Enquanto você correr - correndo a procurar por algo ou correndo para escapar de algo - não tem nenhuma paz. Aprender a parar assim é extremamente importante. Porque parar, ficar tranqüilo, ficar calmo, é a pré-condição para a contemplação profunda, que é o vipasyana. Vipasyana é prática do insight, da contemplação, do olhar profundamente. Meditação é feita de parar, acalmar-se e olhar profundamente. Parar ajuda você a descansar, se acalmar, ter paz, prover a condição básica para a cura.
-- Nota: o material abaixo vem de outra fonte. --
One subsystem of 1034345.3 (emmamglass/ProbioticsAndWomensHealth), a genome-scale metabolic model of Senegalimassilia anaerobia JC110: 64 reactions and 73 genes.
The model file names no subsystems; reactions are grouped by the subsystem or pathway that their identifiers have in BiGG, VMH, KEGG or MetaCyc.

1. ADENPRIBOSYLTRAN-RXN, EC 2.4.2.7, 2.4.2.8
   PRPP + Adenine -> PPi + AMP + H+  (cytosol)
   Genes: ccu:Ccur_13570 or syf:Synpcc7942_2454 or ele:Elen_2897

2. Diphosphate 5-Phospho-Alpha-D-Ribosyltransferase, EC 2.4.2.22, 2.4.2.7, 2.4.2.8
   Guanine + PRPP -> GMP + PPi + H+  (cytosol)
   Genes: ccu:Ccur_13570 or syf:Synpcc7942_2454 or ele:Elen_2897 or ele:Elen_2968

3. Guanylate Kinase, EC 2.7.4.8
   ATP + H+ + GMP <-> ADP + GDP  (cytosol)
   Genes: ele:Elen_1660 or psuf:A1sIA56_03455

4. 5'-AMP nucleotidase, EC 3.1.3.5
   H2O + GMP <-> Guanosine + Phosphate  (cytosol)
   Genes: ele:Elen_0193 or bih:BIP78_1623

5. 1-(5'-Phosphoribosyl)-5-Amino-4-Imidazolecarboxamide:Pyrophosphate Phosphoribosyltransferase, EC 2.4.2.7
   5-Amino-4-imidazolecarboxyamide + PRPP -> AICAR + PPi + H+  (cytosol)
   Genes: ccu:Ccur_13570 or syf:Synpcc7942_2454

6. 6-N-(1,2-Dicarboxyethyl)Amp Amp-Lyase, EC 4.3.2.2
   SAICAR <-> Fumarate + AICAR  (cytosol)
   Genes: eyy:EGYY_03800

7. 6-N-(1,2-dicarboxyethyl)AMP AMP-lyase, EC 4.3.2.2
   Adenylosuccinate <-> AMP + Fumarate  (cytosol)
   Genes: eyy:EGYY_03800

8. 10-Formyltetrahydrofolate:5'-phosphoribosyl-5-amino-4-, EC 2.1.2.3
   10-Formyltetrahydrofolate + AICAR <-> FAICAR + Tetrahydrofolate  (cytosol)
   Genes: cbac:JI75_05780

9. Phosphoribosylglycinamide Formyltransferase, EC 2.1.2.2
   10-Formyltetrahydrofolate + GAR <-> H+ + Tetrahydrofolate + N-Formyl-GAR  (cytosol)
   Genes: gpa:GPA_20380

10. Phosphoribosylformylglycinamidine Synthase, EC 6.3.5.3
   N-Formyl-GAR + H2O + ATP + L-Glutamine -> 5'-Phosphoribosylformylglycinamidine + ADP + Phosphate + L-Glutamate + H+  (cytosol)
   Genes: ele:Elen_0262

11. Phosphoribosylformylglycinamidine Cyclo-Ligase, EC 6.3.3.1
   ATP + 5'-Phosphoribosylformylglycinamidine <-> AIR + ADP + Phosphate + H+  (cytosol)
   Genes: erm:EYR00_11420 or eyy:EGYY_07500

12. IMP 1,2-hydrolase (decyclizing), EC 2.1.2.3, 3.5.4.10
   FAICAR -> H2O + IMP  (cytosol)
   Genes: cbac:JI75_05780

13. IMP dehydrogenase, EC 1.1.1.205
   H2O + NAD + IMP <-> NADH + H+ + XMP  (cytosol)
   Genes: mja:MJ_1616 or tac:Ta0219 or halp:DOS48_04445 or aeq:AEQU_1873

14. Gmp Synthetase, EC 6.3.4.1, 6.3.5.2
   XMP + ATP + NH3 -> PPi + AMP + 3 H+ + GMP  (cytosol)
   Genes: pcat:Pcatena_14720 or aeq:AEQU_2067

15. GMP synthase, EC 6.3.5.2
   H2O + ATP + L-Glutamine + XMP -> PPi + AMP + L-Glutamate + 3 H+ + GMP  (cytosol)
   Genes: pcat:Pcatena_14720 or aeq:AEQU_2067

16. Xanthosine 5'-Phosphate Phosphohydrolase, EC 3.1.3.5
   H2O + XMP -> Xanthosine + Phosphate  (cytosol)
   Genes: ele:Elen_0193 or bih:BIP78_1623

17. 5'-AMP nucleotidase, EC 3.1.3.5, 3.1.3.99
   H2O + IMP <-> Inosine + Phosphate  (cytosol)
   Genes: ele:Elen_0193 or bih:BIP78_1623

18. ADENYLOSUCCINATE-SYNTHASE-RXN, EC 6.3.4.4
   GTP + L-Aspartate + IMP -> Phosphate + GDP + 2 H+ + Adenylosuccinate  (cytosol)
   Genes: eyy:EGYY_01050

19. APS:ATP adenylyltransferase, EC 2.7.7.53
   APS + ATP -> Sulfate + AppppA + H+  (cytosol)
   Genes: cef:CE0265 or suli:C1J05_04215

20. ADP:ATP adenylyltransferase, EC 2.7.7.53
   ATP + ADP -> Phosphate + H+ + AppppA  (cytosol)
   Genes: cef:CE0265 or suli:C1J05_04215

21. ATP:IDP phosphotransferase, EC 2.7.4.6
   IDP + ATP <-> ITP + ADP  (cytosol)
   Genes: ddt:AAY81_06530

22. Inosine 5'-triphosphate pyrophosphohydrolase, EC 3.6.1.-, 3.6.1.19, 3.6.1.8
   H2O + ITP -> IMP + PPi + 2 H+  (cytosol)
   Genes: pphr:APZ00_18185 or ele:Elen_1954

23. ATP:ADP phosphatransferase
   ->
   Genes: ddt:AAY81_06530 Closed in the default model.

24. Gdp Phosphotransferase, EC 2.7.4.6
   GDP + ATP <-> GTP + ADP  (cytosol)
   Genes: ddt:AAY81_06530

25. Atp:Didp Phosphotransferase, EC 2.7.4.6
   dIDP + ATP <-> dITP + ADP  (cytosol)
   Genes: ddt:AAY81_06530

26. 2'-Deoxyinosine-5'-triphosphate pyrophosphohydrolase, EC 3.6.1.-, 3.6.1.19
   H2O + dITP -> dIMP + PPi + 2 H+  (cytosol)
   Genes: ele:Elen_1954

27. Sulfate Adenylyltransferase, EC 2.7.7.4
   PPi + APS -> ATP + Sulfate  (cytosol)
   Genes: pmob:HG718_01310 or taz:TREAZ_1731 or aol:S58_11700 or ksc:CD178_02331 or mio:AOA12_02145 or rpe:RPE_1761 or tmo:TMO_0687 or tsa:AciPR4_3639

28. Adenylylsulfate Kinase, EC 2.7.1.25
   ATP + APS <-> 3-phosphoadenylylsulfate + ADP + H+  (cytosol)
   Genes: pmob:HG718_01310 or taz:TREAZ_1731 or aol:S58_11700 or ksc:CD178_02331 or rpe:RPE_1761 or tmo:TMO_0687

29. Gtp Diphosphokinase, EC 2.7.6.5
   ATP + GTP <-> Guanosine 5'-triphosphate,3'-diphosphate + AMP + 2 H+  (cytosol)
   Genes: gpa:GPA_26340 or ele:Elen_2720

30. Guanosine-5'-Triphosphate,3'-Diphosphate Pyrophosphatase, EC 3.6.1.11, 3.6.1.40
   H2O + Guanosine 5'-triphosphate,3'-diphosphate -> Guanosine 3',5'-bis(diphosphate) + Phosphate + H+  (cytosol)
   Genes: dsf:UWK_01588 or ele:Elen_0575 or gpa:GPA_18400

31. Guanosine-3',5'-bis(diphosphate) 3'-pyrophosphohydrolase, EC 3.1.7.2
   H2O + Guanosine 3',5'-bis(diphosphate) -> PPi + GDP  (cytosol)
   Genes: ele:Elen_2720

32. 3.6.4.9-RXN, EC 3.6.1.15, 3.6.1.3, 3.6.1.5
   H2O + ATP -> ADP + Phosphate + H+  (cytosol)
   Genes: pphr:APZ00_18185 or dvl:Dvul_0060 or kur:ASO14_290 or ele:Elen_1553 or aaxa:NCTC10138_00241 or aoe:Clos_1066 or trm:JO41_12080 or dfe:Dfer_3106

33. GTP diphosphohydrolase (diphosphate-forming), EC 3.6.1.19, 3.6.1.8
   H2O + GTP -> PPi + 2 H+ + GMP  (cytosol)
   Genes: pphr:APZ00_18185 or ele:Elen_1954

34. ATP Pyrophosphatase, EC 3.6.1.8
   H2O + ATP -> PPi + AMP + 2 H+  (cytosol)
   Genes: pphr:APZ00_18185

35. Adenylate Cyclase, Nucleus, EC 4.6.1.1
   ATP -> cAMP + PPi + H+  (cytosol)
   Genes: bof:FQV39_14950 or hao:PCC7418_0159 or aba:Acid345_2395 or mic:Mic7113_4163 or rhl:LPU83_pLPU83d0820 or ter:Tery_3412 or fri:FraEuI1c_6737 or fre:Franean1_6440 or lfs:HFV01_24045 or arp:NIES39_E02730 or beba:BWI17_07395 or mets:DK389_24730

36. Adenosine 3',5'-Phosphate 5'-Nucleotidohydrolase, Nucleus, EC 3.1.4.17, 3.1.4.53
   H2O + cAMP -> AMP + H+  (cytosol)
   Genes: eio:H9L01_08020

37. Guanylate Cyclase, Nucleus, EC 4.6.1.1, 4.6.1.2
   GTP -> cGMP + PPi + H+  (cytosol)
   Genes: bof:FQV39_14950 or hao:PCC7418_0159 or aba:Acid345_2395 or mic:Mic7113_4163 or rhl:LPU83_pLPU83d0820 or ter:Tery_3412 or fri:FraEuI1c_6737 or fre:Franean1_6440 or lfs:HFV01_24045 or arp:NIES39_E02730 or beba:BWI17_07395 or mets:DK389_24730

38. Glutamine Ribosylpyrophosphate 5-Phosphate Amidotransferase, EC 2.4.2.14
   H2O + L-Glutamine + PRPP -> 5-Phosphoribosylamine + PPi + L-Glutamate + H+  (cytosol)
   Genes: ele:Elen_0724

39. Phosphoribosylglycinamide Synthetase, EC 6.3.4.13
   ATP + Glycine + 5-Phosphoribosylamine -> GAR + ADP + Phosphate + H+  (cytosol)
   Genes: ele:Elen_0036

40. 5'-Nucleotidase, EC 3.1.3.5
   H2O + AMP -> Adenosine + Phosphate  (cytosol)
   Genes: ele:Elen_0193 or bih:BIP78_1623

41. 2'-Deoxyadenosine 5'-monophosphate phosphohydrolase, EC 3.1.3.5
   dAMP + H2O -> Deoxyadenosine + Phosphate  (cytosol)
   Genes: ele:Elen_0193 or bih:BIP78_1623

42. Atp:Damp Phosphotransferase, EC 2.7.4.11, 2.7.4.3
   ATP + H+ + dAMP <-> ADP + dADP  (cytosol)
   Genes: ddt:AAY81_07190

43. Dadp Phosphotransferase, EC 2.7.4.6
   dADP + ATP <-> dATP + ADP  (cytosol)
   Genes: ddt:AAY81_06530

44. dATP:pyruvate 2-O-phosphotransferase, EC 2.7.1.40
   Phosphoenolpyruvate + H+ + dADP <-> Pyruvate + dATP  (cytosol)
   Genes: ele:Elen_1115

45. GTP:pyruvate 2-O-phosphotransferase, EC 2.7.1.40
   GDP + Phosphoenolpyruvate + H+ <-> Pyruvate + GTP  (cytosol)
   Genes: ele:Elen_1115

46. dATP:pyruvate O2-phosphotransferase, EC 2.7.1.40
   Phosphoenolpyruvate + H+ + dGDP <-> Pyruvate + dGTP  (cytosol)
   Genes: ele:Elen_1115

47. Dgdp Phosphotransferase, EC 2.7.4.6
   dGDP + ATP <-> dGTP + ADP  (cytosol)
   Genes: ddt:AAY81_06530

48. dGTP triphosphohydrolase, EC 3.1.5.1
   H2O + dGTP <-> Deoxyguanosine + H+ + Triphosphate  (cytosol)
   Genes: gpa:GPA_05670 or ele:Elen_1719

49. 2'-Deoxyguanosine 5'-triphosphate diphosphohydrolase, EC 3.6.1.-, 3.6.1.19
   H2O + dGTP -> PPi + 2 H+ + dGMP  (cytosol)
   Genes: ele:Elen_1954

50. Dgmp Phosphotransferase, EC 2.7.4.12, 2.7.4.8
   dGMP + ATP + H+ <-> ADP + dGDP  (cytosol)
   Genes: ele:Elen_1660 or psuf:A1sIA56_03455

51. 2'-Deoxyguanosine 5'-diphosphate:oxidized-thioredoxin, EC 1.17.4.1
   GDP + trdrd <-> H2O + dGDP + trdox  (cytosol)
   Genes: clo:HMPREF0868_0098

52. 2'-Deoxyadenosine 5'-diphosphate:oxidized-thioredoxin, EC 1.17.4.1
   ADP + trdrd <-> H2O + dADP + trdox  (cytosol)
   Genes: clo:HMPREF0868_0098

53. 2'-Deoxyguanosine 5'-monophosphate phosphohydrolase, EC 3.1.3.5
   H2O + dGMP -> Phosphate + Deoxyguanosine  (cytosol)
   Genes: ele:Elen_0193 or bih:BIP78_1623

54. Adenylokinase, EC 2.7.4.3
   ATP + AMP + H+ <-> 2 ADP  (cytosol)
   Genes: ddt:AAY81_07190

55. Adp-Ribose Pyrophosphatase, EC 3.6.1.-, 3.6.1.13, 3.6.1.21
   ADPribose + H2O -> ribose-5-phosphate + AMP + 2 H+  (cytosol)
   Genes: ele:Elen_0389

56. XTP pyrophosphohydrolase, EC 3.6.1.-, 3.6.1.19, 3.6.1.66
   XTP + H2O -> PPi + 2 H+ + XMP  (cytosol)
   Genes: ele:Elen_1954

57. Hypoxanthine:Nad+ Oxidoreductase, EC 1.17.1.4
   HYXN + H2O + NAD <-> NADH + H+ + XAN  (cytosol)
   Genes: bcl:ABC3744 or bsu:BSU32510

58. Xanthine Dehydrogenase, EC 1.1.1.204, 1.17.1.4
   XAN + H2O + NAD <-> Urate + NADH + H+  (cytosol)
   Genes: bcl:ABC3744 or bsu:BSU32510

59. Urate,Nadh:Oxygen Oxidoreductase (5-Hydroxyisourate Forming), EC 1.14.13.113
   NADH + O2 + H+ + Urate -> 5-Hydroxyisourate + H2O + NAD  (cytosol)
   Genes: kgy:EHF36_08190

60. Xmp:Pyrophosphate Phosphoribosyltransferase, EC 2.4.2.22, 2.4.2.8
   PRPP + XAN -> PPi + H+ + XMP  (cytosol)
   Genes: ele:Elen_2897 or ele:Elen_2968

61. 5-carboxyamino-1-(5-phospho-D-ribosyl)imidazole carboxymutase, EC 5.4.99.18
   5'-Phosphoribosyl-4-carboxy-5-aminoimidazole -> 5-phosphoribosyl-5-carboxyaminoimidazole + H+  (cytosol)
   Genes: eyy:EGYY_01300

62. Phosphoribosylaminoimidazole-Succinocarboxamide Synthetase, EC 6.3.2.6
   ATP + L-Aspartate + 5'-Phosphoribosyl-4-carboxy-5-aminoimidazole -> ADP + Phosphate + 2 H+ + SAICAR  (cytosol)
   Genes: eyy:EGYY_03890

63. Hypoxanthine Phosphoribosyltransferase, EC 2.4.2.8
   PRPP + HYXN -> PPi + H+ + IMP  (cytosol)
   Genes: ele:Elen_2897

64. Guanine Deaminase, EC 3.5.4.3
   H2O + H+ + Guanine -> NH3 + XAN  (cytosol)
   Genes: hml:HmaOT1_08675

Genes: ccu:Ccur_13570, syf:Synpcc7942_2454, ele:Elen_2897, ele:Elen_2968, cef:CE0265, suli:C1J05_04215, ddt:AAY81_06530, ele:Elen_1660, psuf:A1sIA56_03455, pmob:HG718_01310, taz:TREAZ_1731, aol:S58_11700, ksc:CD178_02331, mio:AOA12_02145, rpe:RPE_1761, tmo:TMO_0687, tsa:AciPR4_3639, gpa:GPA_26340, ele:Elen_2720, pphr:APZ00_18185, dvl:Dvul_0060, kur:ASO14_290, ele:Elen_1553, aaxa:NCTC10138_00241, aoe:Clos_1066, trm:JO41_12080, dfe:Dfer_3106, ele:Elen_1954, gpa:GPA_05670, ele:Elen_1719, bof:FQV39_14950, hao:PCC7418_0159, aba:Acid345_2395, mic:Mic7113_4163, rhl:LPU83_pLPU83d0820, ter:Tery_3412, fri:FraEuI1c_6737, fre:Franean1_6440, lfs:HFV01_24045, arp:NIES39_E02730, beba:BWI17_07395, mets:DK389_24730, ele:Elen_0724, pcat:Pcatena_14720, aeq:AEQU_2067, ele:Elen_0036, dsf:UWK_01588, ele:Elen_0575, gpa:GPA_18400, ele:Elen_0262, mja:MJ_1616, tac:Ta0219, halp:DOS48_04445, aeq:AEQU_1873, eyy:EGYY_03800, ele:Elen_0193, bih:BIP78_1623, ddt:AAY81_07190, ele:Elen_0389, eyy:EGYY_01050, bcl:ABC3744, bsu:BSU32510, eyy:EGYY_01300, eyy:EGYY_03890, gpa:GPA_20380, clo:HMPREF0868_0098, eio:H9L01_08020, cbac:JI75_05780, ele:Elen_1115, erm:EYR00_11420, eyy:EGYY_07500, kgy:EHF36_08190, hml:HmaOT1_08675

Subsystem: Purine metabolism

Portanto olhar é algo que você pode fazer facilmente uma vez que pára.
Olhando a natureza de sua enfermidade, olhando a natureza de sua dor, você começa a ter o discernimento, começa a entender. Aquela compreensão o alivia completamente da dor. Isso é chamado salvação pelo conhecimento. Nós não falamos sobre salvação por graça [milagre] no Budismo. Nós falamos sobre salvação pelo conhecimento, entendimento, prajña. Prajñaparamita quer dizer o tipo de compreensão que o leva para a outra margem, a outra margem do não-sofrimento.
(Dharma Talk de Thich Nhat Hanh em Plum Village em13 de julho de 1996).